### DIRECTIONS
Below is a listing. Set down exactly the lines from the one containing "146. Glycerophosphodiester Phosphodiesterase" through the one containing "1,2-Dianteisoheptadecanoyl-sn-glycerol + ATP", both ends included, and leave out the rest.

### DATA EXTRACT
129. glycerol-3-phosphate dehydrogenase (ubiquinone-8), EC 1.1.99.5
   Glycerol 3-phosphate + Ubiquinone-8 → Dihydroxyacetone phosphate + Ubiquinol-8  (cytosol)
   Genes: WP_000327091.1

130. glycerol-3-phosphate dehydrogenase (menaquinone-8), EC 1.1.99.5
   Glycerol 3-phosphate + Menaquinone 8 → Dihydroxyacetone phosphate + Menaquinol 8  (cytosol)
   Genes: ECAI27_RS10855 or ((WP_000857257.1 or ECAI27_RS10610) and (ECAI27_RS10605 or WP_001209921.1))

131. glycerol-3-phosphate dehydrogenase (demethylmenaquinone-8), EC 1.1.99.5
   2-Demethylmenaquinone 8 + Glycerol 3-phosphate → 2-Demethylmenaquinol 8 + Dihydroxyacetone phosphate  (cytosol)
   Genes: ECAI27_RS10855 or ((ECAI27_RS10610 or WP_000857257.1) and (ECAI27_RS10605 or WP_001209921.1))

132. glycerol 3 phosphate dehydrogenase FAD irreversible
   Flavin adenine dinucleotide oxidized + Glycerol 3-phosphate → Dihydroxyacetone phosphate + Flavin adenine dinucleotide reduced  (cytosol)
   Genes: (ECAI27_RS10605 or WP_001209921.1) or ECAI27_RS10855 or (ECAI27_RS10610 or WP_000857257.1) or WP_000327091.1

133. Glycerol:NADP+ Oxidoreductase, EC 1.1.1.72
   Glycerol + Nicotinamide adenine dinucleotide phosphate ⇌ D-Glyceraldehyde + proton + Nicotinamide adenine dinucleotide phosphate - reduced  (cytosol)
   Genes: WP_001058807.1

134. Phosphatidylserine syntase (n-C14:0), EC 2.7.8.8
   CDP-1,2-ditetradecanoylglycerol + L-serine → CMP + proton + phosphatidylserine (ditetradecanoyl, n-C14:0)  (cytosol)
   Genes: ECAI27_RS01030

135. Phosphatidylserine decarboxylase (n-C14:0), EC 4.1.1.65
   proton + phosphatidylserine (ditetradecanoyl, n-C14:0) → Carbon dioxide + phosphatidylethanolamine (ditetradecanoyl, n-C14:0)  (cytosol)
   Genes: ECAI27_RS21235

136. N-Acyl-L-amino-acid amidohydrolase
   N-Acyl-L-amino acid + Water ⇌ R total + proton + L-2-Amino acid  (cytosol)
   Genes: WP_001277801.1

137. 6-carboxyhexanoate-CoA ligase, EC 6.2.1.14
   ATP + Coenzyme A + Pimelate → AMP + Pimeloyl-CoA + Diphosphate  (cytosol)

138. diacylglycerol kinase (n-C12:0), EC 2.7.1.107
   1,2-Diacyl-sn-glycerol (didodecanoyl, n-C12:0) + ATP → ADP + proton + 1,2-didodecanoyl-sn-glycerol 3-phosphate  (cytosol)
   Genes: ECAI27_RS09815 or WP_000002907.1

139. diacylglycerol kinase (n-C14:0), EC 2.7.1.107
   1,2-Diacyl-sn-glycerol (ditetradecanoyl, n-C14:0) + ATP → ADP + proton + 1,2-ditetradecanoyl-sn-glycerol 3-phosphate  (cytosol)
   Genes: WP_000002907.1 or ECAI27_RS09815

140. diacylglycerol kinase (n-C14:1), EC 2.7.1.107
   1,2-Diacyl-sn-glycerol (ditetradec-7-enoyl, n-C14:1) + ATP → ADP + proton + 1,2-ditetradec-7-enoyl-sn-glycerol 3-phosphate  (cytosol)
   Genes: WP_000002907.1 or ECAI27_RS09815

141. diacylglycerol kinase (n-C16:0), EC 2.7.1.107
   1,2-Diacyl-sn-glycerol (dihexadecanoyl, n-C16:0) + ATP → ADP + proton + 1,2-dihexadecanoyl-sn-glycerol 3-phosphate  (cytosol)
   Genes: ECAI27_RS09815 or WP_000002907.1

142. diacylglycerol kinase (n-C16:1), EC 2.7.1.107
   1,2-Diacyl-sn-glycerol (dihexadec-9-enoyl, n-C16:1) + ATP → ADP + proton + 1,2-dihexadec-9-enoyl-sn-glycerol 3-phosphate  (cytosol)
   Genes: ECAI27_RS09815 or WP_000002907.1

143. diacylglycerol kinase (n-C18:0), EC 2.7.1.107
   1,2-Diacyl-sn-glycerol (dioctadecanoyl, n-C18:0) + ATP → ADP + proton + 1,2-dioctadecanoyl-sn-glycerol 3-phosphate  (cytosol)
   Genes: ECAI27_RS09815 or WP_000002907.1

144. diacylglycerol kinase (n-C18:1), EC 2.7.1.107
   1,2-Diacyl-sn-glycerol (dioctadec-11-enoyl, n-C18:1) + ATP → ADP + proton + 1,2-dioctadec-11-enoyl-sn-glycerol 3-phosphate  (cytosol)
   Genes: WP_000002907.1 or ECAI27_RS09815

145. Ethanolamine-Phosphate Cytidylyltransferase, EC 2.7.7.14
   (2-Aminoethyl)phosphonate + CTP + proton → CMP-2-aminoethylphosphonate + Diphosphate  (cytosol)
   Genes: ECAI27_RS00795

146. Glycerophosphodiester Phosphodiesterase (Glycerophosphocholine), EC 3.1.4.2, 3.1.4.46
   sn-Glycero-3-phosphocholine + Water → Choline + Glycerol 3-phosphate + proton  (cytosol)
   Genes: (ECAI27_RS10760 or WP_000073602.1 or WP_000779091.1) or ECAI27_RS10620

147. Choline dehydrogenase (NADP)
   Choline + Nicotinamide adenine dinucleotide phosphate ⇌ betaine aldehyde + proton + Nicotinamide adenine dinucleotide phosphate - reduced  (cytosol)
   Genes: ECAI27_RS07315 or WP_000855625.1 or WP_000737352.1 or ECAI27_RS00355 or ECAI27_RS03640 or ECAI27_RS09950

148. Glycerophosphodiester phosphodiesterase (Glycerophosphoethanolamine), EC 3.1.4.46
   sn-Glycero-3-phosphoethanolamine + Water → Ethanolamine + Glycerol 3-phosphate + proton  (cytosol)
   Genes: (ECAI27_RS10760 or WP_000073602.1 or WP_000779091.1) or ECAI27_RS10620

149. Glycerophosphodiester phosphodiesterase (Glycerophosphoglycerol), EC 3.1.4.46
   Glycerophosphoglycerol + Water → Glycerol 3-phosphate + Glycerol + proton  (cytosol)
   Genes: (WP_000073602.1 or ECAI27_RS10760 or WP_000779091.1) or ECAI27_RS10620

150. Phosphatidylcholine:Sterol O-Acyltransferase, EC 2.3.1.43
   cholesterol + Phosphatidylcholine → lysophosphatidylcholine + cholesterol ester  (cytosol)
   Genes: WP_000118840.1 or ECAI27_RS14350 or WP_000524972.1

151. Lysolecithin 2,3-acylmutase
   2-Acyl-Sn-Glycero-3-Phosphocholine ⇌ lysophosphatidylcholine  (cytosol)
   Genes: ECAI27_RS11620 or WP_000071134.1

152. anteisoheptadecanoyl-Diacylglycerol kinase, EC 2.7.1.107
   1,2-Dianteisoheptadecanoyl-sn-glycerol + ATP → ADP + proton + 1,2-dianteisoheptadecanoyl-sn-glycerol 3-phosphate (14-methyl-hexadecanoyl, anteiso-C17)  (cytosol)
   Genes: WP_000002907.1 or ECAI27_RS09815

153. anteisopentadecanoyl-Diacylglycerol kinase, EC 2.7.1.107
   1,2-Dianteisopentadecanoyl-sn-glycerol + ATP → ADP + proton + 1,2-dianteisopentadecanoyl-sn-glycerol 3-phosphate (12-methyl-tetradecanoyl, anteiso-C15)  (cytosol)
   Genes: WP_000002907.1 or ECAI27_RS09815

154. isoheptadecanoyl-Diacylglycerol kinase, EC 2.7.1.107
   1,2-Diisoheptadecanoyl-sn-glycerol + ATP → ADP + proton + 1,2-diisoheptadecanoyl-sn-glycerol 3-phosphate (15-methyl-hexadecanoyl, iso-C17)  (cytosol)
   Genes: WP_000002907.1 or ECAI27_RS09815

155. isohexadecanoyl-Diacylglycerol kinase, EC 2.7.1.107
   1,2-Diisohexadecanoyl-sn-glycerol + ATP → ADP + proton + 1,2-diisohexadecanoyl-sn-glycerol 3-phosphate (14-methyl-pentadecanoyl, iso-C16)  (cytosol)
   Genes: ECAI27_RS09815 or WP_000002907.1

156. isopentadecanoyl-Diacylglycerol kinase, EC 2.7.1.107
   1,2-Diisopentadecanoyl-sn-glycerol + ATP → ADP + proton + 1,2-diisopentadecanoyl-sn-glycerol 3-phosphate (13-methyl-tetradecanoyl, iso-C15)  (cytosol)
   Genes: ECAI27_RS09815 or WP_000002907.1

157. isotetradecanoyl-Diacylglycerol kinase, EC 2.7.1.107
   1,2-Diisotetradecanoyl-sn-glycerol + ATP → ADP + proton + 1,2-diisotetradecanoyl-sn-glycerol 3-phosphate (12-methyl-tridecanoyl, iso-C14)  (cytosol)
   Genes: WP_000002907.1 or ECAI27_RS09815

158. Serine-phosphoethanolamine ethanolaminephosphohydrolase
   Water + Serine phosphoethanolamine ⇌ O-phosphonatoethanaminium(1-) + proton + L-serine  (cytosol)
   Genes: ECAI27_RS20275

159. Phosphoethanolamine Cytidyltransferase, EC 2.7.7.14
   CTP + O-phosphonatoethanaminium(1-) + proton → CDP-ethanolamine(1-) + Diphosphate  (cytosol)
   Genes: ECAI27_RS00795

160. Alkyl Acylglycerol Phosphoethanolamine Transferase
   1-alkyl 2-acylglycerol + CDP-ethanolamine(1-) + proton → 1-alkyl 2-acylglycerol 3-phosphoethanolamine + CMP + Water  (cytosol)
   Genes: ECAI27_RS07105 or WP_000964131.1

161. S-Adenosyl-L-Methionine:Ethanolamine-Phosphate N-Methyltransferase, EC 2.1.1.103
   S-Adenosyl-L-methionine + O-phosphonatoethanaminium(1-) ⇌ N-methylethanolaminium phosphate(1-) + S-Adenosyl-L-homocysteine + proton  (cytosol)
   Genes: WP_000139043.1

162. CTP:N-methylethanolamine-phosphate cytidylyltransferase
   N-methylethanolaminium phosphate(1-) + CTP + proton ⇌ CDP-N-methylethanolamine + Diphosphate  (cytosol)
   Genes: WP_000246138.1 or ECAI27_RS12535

### TASK OUTPUT
146. Glycerophosphodiester Phosphodiesterase (Glycerophosphocholine), EC 3.1.4.2, 3.1.4.46
   sn-Glycero-3-phosphocholine + Water → Choline + Glycerol 3-phosphate + proton  (cytosol)
   Genes: (ECAI27_RS10760 or WP_000073602.1 or WP_000779091.1) or ECAI27_RS10620

147. Choline dehydrogenase (NADP)
   Choline + Nicotinamide adenine dinucleotide phosphate ⇌ betaine aldehyde + proton + Nicotinamide adenine dinucleotide phosphate - reduced  (cytosol)
   Genes: ECAI27_RS07315 or WP_000855625.1 or WP_000737352.1 or ECAI27_RS00355 or ECAI27_RS03640 or ECAI27_RS09950

148. Glycerophosphodiester phosphodiesterase (Glycerophosphoethanolamine), EC 3.1.4.46
   sn-Glycero-3-phosphoethanolamine + Water → Ethanolamine + Glycerol 3-phosphate + proton  (cytosol)
   Genes: (ECAI27_RS10760 or WP_000073602.1 or WP_000779091.1) or ECAI27_RS10620

149. Glycerophosphodiester phosphodiesterase (Glycerophosphoglycerol), EC 3.1.4.46
   Glycerophosphoglycerol + Water → Glycerol 3-phosphate + Glycerol + proton  (cytosol)
   Genes: (WP_000073602.1 or ECAI27_RS10760 or WP_000779091.1) or ECAI27_RS10620

150. Phosphatidylcholine:Sterol O-Acyltransferase, EC 2.3.1.43
   cholesterol + Phosphatidylcholine → lysophosphatidylcholine + cholesterol ester  (cytosol)
   Genes: WP_000118840.1 or ECAI27_RS14350 or WP_000524972.1

151. Lysolecithin 2,3-acylmutase
   2-Acyl-Sn-Glycero-3-Phosphocholine ⇌ lysophosphatidylcholine  (cytosol)
   Genes: ECAI27_RS11620 or WP_000071134.1

152. anteisoheptadecanoyl-Diacylglycerol kinase, EC 2.7.1.107
   1,2-Dianteisoheptadecanoyl-sn-glycerol + ATP → ADP + proton + 1,2-dianteisoheptadecanoyl-sn-glycerol 3-phosphate (14-methyl-hexadecanoyl, anteiso-C17)  (cytosol)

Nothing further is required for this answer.